:: Available data ::

[Cobalamin biosynthesis, anaerobic, uroporphyrinogen III => sirohydrochlorin => cobyrinate a,c-diamide (module M00924, partly present)]
1. Uroporphyrinogen III => Precorrin 2. 2 S-Adenosyl-L-methionine + Uroporphyrinogen III <=> 2 S-Adenosyl-L-homocysteine + Precorrin 2 (R03194, EC 2.1.1.107). Catalysed by uroporphyrin-III C-methyltransferase: dqs_1019, dqs_3694; uroporphyrin-III C-methyltransferase: dqs_1096.
2. Precorrin 2 => Sirohydrochlorin. Reaction R03947. No gene of this genome is placed on this step.
3. Sirohydrochlorin => Cobalt-sirohydrochlorin. Sirohydrochlorin + Cobalt ion <=> Cobalt-sirohydrochlorin + 2 H+ (R05807, EC 4.99.1.3). Catalysed by sirohydrochlorin cobaltochelatase: dqs_3516, dqs_3673.
4. Cobalt-sirohydrochlorin => Cobalt-factor III. Cobalt-sirohydrochlorin + S-Adenosyl-L-methionine <=> Cobalt-factor III + S-Adenosyl-L-homocysteine (R05808, EC 2.1.1.151). Catalysed by precorrin-2/cobalt-factor-2 C20-methyltransferase: dqs_3677.
5. Cobalt-factor III => Cobalt-precorrin 4. S-Adenosyl-L-methionine + Cobalt-factor III + Reduced acceptor <=> S-Adenosyl-L-homocysteine + Cobalt-precorrin 4 + Acceptor (R11580, EC 2.1.1.272). Catalysed by precorrin-3B C17-methyltransferase / cobalt-factor III methyltransferase: dqs_3680.
6. Cobalt-precorrin 4 => Cobalt-precorrin 5A. Cobalt-precorrin 4 + S-Adenosyl-L-methionine <=> Cobalt-precorrin 5A + S-Adenosyl-L-homocysteine (R05810, EC 2.1.1.271). Catalysed by precorrin-4/cobalt-precorrin-4 C11-methyltransferase: dqs_3672.
7. Cobalt-precorrin 5A => Cobalt-precorrin 5B. Cobalt-precorrin 5A + H2O <=> Cobalt-precorrin 5B + Acetaldehyde (R07772, EC 3.7.1.12). Catalysed by cobalt-precorrin 5A hydrolase: dqs_3678, dqs_3679.
8. Cobalt-precorrin 5B => Cobalt-precorrin 6. Cobalt-precorrin 5B + S-Adenosyl-L-methionine <=> Cobalt-precorrin 6 + S-Adenosyl-L-homocysteine (R07773, EC 2.1.1.195). Catalysed by cobalt-precorrin-5B (C1)-methyltransferase: dqs_3675.
9. Cobalt-precorrin 6 => Cobalt-dihydro-precorrin 6. Reaction R05812. No gene of this genome is placed on this step.
10. Cobalt-dihydro-precorrin 6 => Cobalt-precorrin 7. Cobalt-dihydro-precorrin 6 + S-Adenosyl-L-methionine <=> Cobalt-precorrin 7 + S-Adenosyl-L-homocysteine + CO2 (R07774, EC 2.1.1.196). Catalysed by precorrin-6B C5,15-methyltransferase / cobalt-precorrin-6B C5,C15-methyltransferase: dqs_3676.
11. Cobalt-precorrin 7 => Cobalt-precorrin 8. Cobalt-precorrin 7 + S-Adenosyl-L-methionine <=> Cobalt-precorrin 8 + S-Adenosyl-L-homocysteine (R07775, EC 2.1.1.289). Catalysed by precorrin-6B C5,15-methyltransferase / cobalt-precorrin-6B C5,C15-methyltransferase: dqs_3676.
12. Cobalt-precorrin 8 <=> Cobyrinate (R05814, EC 5.4.99.60). Catalysed by precorrin-8X/cobalt-precorrin-8 methylmutase: dqs_3674.
13. Cobyrinate => Cob(II)yrinate a,c diamide. Cobyrinate + 2 L-Glutamine + 2 ATP + 2 H2O <=> Cob(II)yrinate a,c diamide + 2 L-Glutamate + 2 ADP + 2 Orthophosphate (R05815, EC 6.3.5.11). Catalysed by cobyrinic acid a,c-diamide synthase: dqs_3693.

[Cobalamin biosynthesis, aerobic, uroporphyrinogen III => precorrin 2 => cobyrinate a,c-diamide (module M00925, partly present)]
1. Uroporphyrinogen III => Precorrin 2. Reaction R03194 (dqs_1019, dqs_3694, dqs_1096), as in step 1 of module M00924.
2. Precorrin 2 => Precorrin 3A. S-Adenosyl-L-methionine + Precorrin 2 <=> S-Adenosyl-L-homocysteine + Precorrin 3A + H+ (R03948, EC 2.1.1.130). Catalysed by precorrin-2/cobalt-factor-2 C20-methyltransferase: dqs_3677.
3. Precorrin 3A => Precorrin 3B. Reaction R05217. No gene of this genome is placed on this step.
4. Precorrin 3B => Precorrin 4. S-Adenosyl-L-methionine + Precorrin 3B <=> S-Adenosyl-L-homocysteine + Precorrin 4 (R05180, EC 2.1.1.131). Catalysed by precorrin-3B C17-methyltransferase / cobalt-factor III methyltransferase: dqs_3680.
5. Precorrin 4 => Precorrin 5. S-Adenosyl-L-methionine + Precorrin 4 <=> S-Adenosyl-L-homocysteine + Precorrin 5 (R05181, EC 2.1.1.133). Catalysed by precorrin-4/cobalt-precorrin-4 C11-methyltransferase: dqs_3672.
6. Precorrin 5 => Precorrin 6X. Reaction R05219. No gene of this genome is placed on this step.
7. Precorrin 6X => Precorrin 6Y. Reaction R05150. No gene of this genome is placed on this step.
8. Precorrin 6Y => Precorrin 8X. 2 S-Adenosyl-L-methionine + Precorrin 6Y <=> 2 S-Adenosyl-L-homocysteine + Precorrin 8X + CO2 (R05149, EC 2.1.1.132). Catalysed by precorrin-6B C5,15-methyltransferase / cobalt-precorrin-6B C5,C15-methyltransferase: dqs_3676.
9. Precorrin 8X <=> Hydrogenobyrinate (R05177, EC 5.4.99.61). Catalysed by precorrin-8X/cobalt-precorrin-8 methylmutase: dqs_3674.
10. Hydrogenobyrinate => Hydrogenobyrinate a,c diamide. Hydrogenobyrinate + 2 L-Glutamine + 2 ATP + 2 H2O <=> Hydrogenobyrinate a,c diamide + 2 Orthophosphate + 2 L-Glutamate + 2 ADP (R05224, EC 6.3.5.9). Catalysed by cobyrinic acid a,c-diamide synthase: dqs_3693.
11. Hydrogenobyrinate a,c diamide => Cob(II)yrinate a,c diamide. Hydrogenobyrinate a,c diamide + Cobalt ion + ATP + H2O <=> Cob(II)yrinate a,c diamide + Orthophosphate + ADP + H+ (R05227, EC 6.6.1.2). Catalysed by cobaltochelatase CobN: dqs_2786.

:::

**About this exercise**
Go through the material above line by line and work out how many lines contain the word "step"; give only that number.

**Result below**
6